### Task brief
Reproduce only the lines that run from the line containing "- vmacro15194" to the end of the entries below, exactly as they stand.

Dataset records
* * * * * * * * *

# Lipid metabolism > lipid degradation > fatty acid degradation > glyoxylate cycle

Organism: Vaccinium macrocarpon
Source: MapMan bin assignment (PLAZA 5.0)

Lipid metabolism > lipid degradation > fatty acid degradation > glyoxylate cycle > citrate synthase (1):
- vmacro12432

Lipid metabolism > lipid degradation > fatty acid degradation > glyoxylate cycle > aconitase (4):
vmacro02235, vmacro09707, vmacro11721, vmacro12204

Lipid metabolism > lipid degradation > fatty acid degradation > glyoxylate cycle > isocitrate lyase (1):
vmacro12222

Lipid metabolism > lipid degradation > fatty acid degradation > glyoxylate cycle > malate synthase (1):
- vmacro16662

Lipid metabolism > lipid degradation > fatty acid degradation > glyoxylate cycle > peroxisomal NAD-dependent malate dehydrogenase (2):
- vmacro01913
- vmacro05432

Lipid metabolism > lipid degradation > fatty acid degradation > glyoxylate cycle > acetate-malate shunt (3):
- vmacro08068
- vmacro15193
- vmacro15194

Identifier: 5.7.3.6
Parent terms: is a Lipid metabolism > lipid degradation > fatty acid degradation
Child terms with annotated genes: Lipid metabolism > lipid degradation > fatty acid degradation > glyoxylate cycle > citrate synthase (1); Lipid metabolism > lipid degradation > fatty acid degradation > glyoxylate cycle > aconitase (4); Lipid metabolism > lipid degradation > fatty acid degradation > glyoxylate cycle > isocitrate lyase (1); Lipid metabolism > lipid degradation > fatty acid degradation > glyoxylate cycle > malate synthase (1); Lipid metabolism > lipid degradation > fatty acid degradation > glyoxylate cycle > peroxisomal NAD-dependent malate dehydrogenase (2); Lipid metabolism > lipid degradation > fatty acid degradation > glyoxylate cycle > acetate-malate shunt (3)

* * * * * * * * *

### Final answer
- vmacro15194

Identifier: 5.7.3.6
Parent terms: is a Lipid metabolism > lipid degradation > fatty acid degradation
Child terms with annotated genes: Lipid metabolism > lipid degradation > fatty acid degradation > glyoxylate cycle > citrate synthase (1); Lipid metabolism > lipid degradation > fatty acid degradation > glyoxylate cycle > aconitase (4); Lipid metabolism > lipid degradation > fatty acid degradation > glyoxylate cycle > isocitrate lyase (1); Lipid metabolism > lipid degradation > fatty acid degradation > glyoxylate cycle > malate synthase (1); Lipid metabolism > lipid degradation > fatty acid degradation > glyoxylate cycle > peroxisomal NAD-dependent malate dehydrogenase (2); Lipid metabolism > lipid degradation > fatty acid degradation > glyoxylate cycle > acetate-malate shunt (3)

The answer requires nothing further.